* _TASK DIRECTIONS_: From the first line of the data through the line containing "1. Propanoyl-CoA:carbon-dioxide ligase", return each line exactly.

* _Data extracted from a collection_:
1. Phosphoenolpyruvate:D-erythrose-4-phosphate C-(1-carboxyvinyl)transferase (phosphate hydrolysing, 2-carboxy-2-oxoethyl-forming), EC 2.5.1.54, 4.1.2.15
   H2O + Phosphoenolpyruvate + D-Erythrose4-phosphate => Phosphate + DAHP  (cytosol)
   Genes: NOEMGP_21490
2. 2-Dehydro-3-deoxy-D-arabino-heptonate 7-phosphate phosphate-lyase (cyclyzing), EC 4.2.3.4, 4.6.1.3
   DAHP => Phosphate + 5-Dehydroquinate  (cytosol)
   Genes: NOEMGP_02425
Subsystem: 3-dehydroquinate biosynthesis I

1. Propanoyl-CoA:carbon-dioxide ligase (ADP-forming), EC 6.4.1.3
   ATP + H2CO3 + Propionyl-CoA => Phosphate + H+ + ADP + D-methylmalonyl-CoA  (cytosol)
   Genes: NOEMGP_03770 or NOEMGP_04045 or NOEMGP_11075
2. butanoyl-CoA:carbon-dioxide ligase (ADP-forming), EC 6.4.1.3
   4 H+ + ATP + H2CO3 + Butyryl-CoA => Phosphate + ADP + Ethylmalonyl-CoA  (cytosol)
   Genes: NOEMGP_03770 or NOEMGP_04045 or NOEMGP_11075
Subsystem: propanoyl CoA degradation I

1. Uridine:phosphate alpha-D-ribosyltransferase, EC 2.4.2.2, 2.4.2.3
   Phosphate + Uridine <=> Uracil + Ribose 1-phosphate  (cytosol)
   Genes: NOEMGP_05580
2. 5-fluorouridine:phosphate alpha-D-ribosyltransferase, EC 2.4.2.2, 2.4.2.3
   Ribose 1-phosphate + 5-FU <=> Phosphate + 5-Fluorouridine  (cytosol)
   Genes: NOEMGP_05580
Subsystem: pyrimidine ribonucleosides degradation

1. Xylitol:NADP+ 4-oxidoreductase (L-xylulose-forming), EC 1.1.1.10
   NADP + Xylitol <=> H+ + NADPH + L-Lyxulose  (cytosol)
   Genes: NOEMGP_14435
Subsystem: D-glucuronate degradation I

1. oxalyl-CoA carboxy-lyase (formyl-CoA-forming), EC 4.1.1.8
   H+ + Oxalyl-CoA => CO2 + Formyl-CoA  (cytosol)
   Genes: NOEMGP_08395 or NOEMGP_20030
Subsystem: oxalate degradation VI

1. L-2-Aminoadipate:2-oxoglutarate aminotransferase, EC 2.6.1.39
   2-Oxoglutarate + L-2-Aminoadipate <=> L-Glutamate + 2-Oxoadipate  (cytosol)
   Genes: NOEMGP_12130 or NOEMGP_17970 or NOEMGP_22015
2. N6-(L-1,3-Dicarboxypropyl)-L-lysine:NAD+ oxidoreductase, EC 1.5.1.9
   H2O + NAD + Saccharopine <=> H+ + L-Glutamate + NADH + 2-Aminoadipate 6-semialdehyde  (cytosol)
   Genes: NOEMGP_05760
Subsystem: L-lysine degradation XI (mammalian)

1. L-2-Aminoadipate:2-oxoglutarate aminotransferase, EC 2.6.1.39
   2-Oxoglutarate + L-2-Aminoadipate <=> L-Glutamate + 2-Oxoadipate  (cytosol)
   Genes: NOEMGP_12130 or NOEMGP_17970 or NOEMGP_22015
Subsystem: L-lysine degradation II (L-pipecolate pathway)

1. S-Adenosyl-L-methionine:caffeoyl-CoA 3-O-methyltransferase, EC 2.1.1.104
   S-Adenosyl-L-methionine + Caffeoyl-CoA <=> H+ + S-Adenosyl-homocysteine + Feruloyl-CoA  (cytosol)
   Genes: NOEMGP_21800
2. S-adenosyl-L-methionine:caffeoyl-CoA 3-O-methyltransferase, EC 2.1.1.104
   S-Adenosyl-L-methionine + 5-Hydroxyferuloyl-CoA <=> 2 H+ + S-Adenosyl-homocysteine + Sinapoyl-CoA  (cytosol)
   Genes: NOEMGP_21800
Subsystem: chlorogenic acid biosynthesis I

1. S-Adenosyl-L-methionine:caffeoyl-CoA 3-O-methyltransferase, EC 2.1.1.104
   S-Adenosyl-L-methionine + Caffeoyl-CoA <=> H+ + S-Adenosyl-homocysteine + Feruloyl-CoA  (cytosol)
   Genes: NOEMGP_21800
2. S-adenosyl-L-methionine:caffeoyl-CoA 3-O-methyltransferase, EC 2.1.1.104
   S-Adenosyl-L-methionine + 5-Hydroxyferuloyl-CoA <=> 2 H+ + S-Adenosyl-homocysteine + Sinapoyl-CoA  (cytosol)
   Genes: NOEMGP_21800
Subsystem: curcuminoid biosynthesis

1. S-Adenosyl-L-methionine:caffeoyl-CoA 3-O-methyltransferase, EC 2.1.1.104
   S-Adenosyl-L-methionine + Caffeoyl-CoA <=> H+ + S-Adenosyl-homocysteine + Feruloyl-CoA  (cytosol)
   Genes: NOEMGP_21800
2. S-adenosyl-L-methionine:caffeoyl-CoA 3-O-methyltransferase, EC 2.1.1.104
   S-Adenosyl-L-methionine + 5-Hydroxyferuloyl-CoA <=> 2 H+ + S-Adenosyl-homocysteine + Sinapoyl-CoA  (cytosol)
   Genes: NOEMGP_21800
Subsystem: scopoletin biosynthesis

1. S-Adenosyl-L-methionine:caffeoyl-CoA 3-O-methyltransferase, EC 2.1.1.104
   S-Adenosyl-L-methionine + Caffeoyl-CoA <=> H+ + S-Adenosyl-homocysteine + Feruloyl-CoA  (cytosol)
   Genes: NOEMGP_21800
2. S-adenosyl-L-methionine:caffeoyl-CoA 3-O-methyltransferase, EC 2.1.1.104
   S-Adenosyl-L-methionine + 5-Hydroxyferuloyl-CoA <=> 2 H+ + S-Adenosyl-homocysteine + Sinapoyl-CoA  (cytosol)
   Genes: NOEMGP_21800
Subsystem: phenylpropanoids methylation (ice plant)

1. 4-Guanidinobutanoate amidinohydrolase, EC 3.5.3.7
   H2O + 4-Guanidinobutanoate => Urea + GABA  (cytosol)
2. 2-oxo-5-Guanidinopentanoate carboxy-lyase, EC 4.1.1.75
   H+ + 2-Oxo-5-guanidinopentanoate => CO2 + 4-Guanidinobutanal  (cytosol)
   Genes: NOEMGP_08395 or NOEMGP_13020 or NOEMGP_13055 or NOEMGP_20030
Subsystem: L-arginine degradation VIII (arginine oxidase pathway)

1. 4-Guanidinobutanoate amidinohydrolase, EC 3.5.3.7
   H2O + 4-Guanidinobutanoate => Urea + GABA  (cytosol)
Subsystem: L-arginine degradation XI

1. 4-Guanidinobutanoate amidinohydrolase, EC 3.5.3.7
   H2O + 4-Guanidinobutanoate => Urea + GABA  (cytosol)
2. 2-oxo-5-Guanidinopentanoate carboxy-lyase, EC 4.1.1.75
   H+ + 2-Oxo-5-guanidinopentanoate => CO2 + 4-Guanidinobutanal  (cytosol)
   Genes: NOEMGP_08395 or NOEMGP_13020 or NOEMGP_13055 or NOEMGP_20030
Subsystem: L-arginine degradation XII

1. Geranyl-diphosphate:isopentenyl-diphosphate geranyltrans-transferase, EC 2.5.1.10
   Isopentenyldiphosphate + Geranyldiphosphate => PPi + H+ + Farnesyldiphosphate  (cytosol)
   Genes: NOEMGP_07475
2. trans,trans-Farnesyl-diphosphate:isopentenyl-diphosphate farnesyltranstransferase, EC 2.5.1.29
   Isopentenyldiphosphate + Farnesyldiphosphate => PPi + H+ + Geranylgeranyl diphosphate  (cytosol)
   Genes: NOEMGP_07475
Subsystem: methyl phomopsenoate biosynthesis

* _ANSWER SPACE_:
1. Phosphoenolpyruvate:D-erythrose-4-phosphate C-(1-carboxyvinyl)transferase (phosphate hydrolysing, 2-carboxy-2-oxoethyl-forming), EC 2.5.1.54, 4.1.2.15
   H2O + Phosphoenolpyruvate + D-Erythrose4-phosphate => Phosphate + DAHP  (cytosol)
   Genes: NOEMGP_21490
2. 2-Dehydro-3-deoxy-D-arabino-heptonate 7-phosphate phosphate-lyase (cyclyzing), EC 4.2.3.4, 4.6.1.3
   DAHP => Phosphate + 5-Dehydroquinate  (cytosol)
   Genes: NOEMGP_02425
Subsystem: 3-dehydroquinate biosynthesis I

1. Propanoyl-CoA:carbon-dioxide ligase (ADP-forming), EC 6.4.1.3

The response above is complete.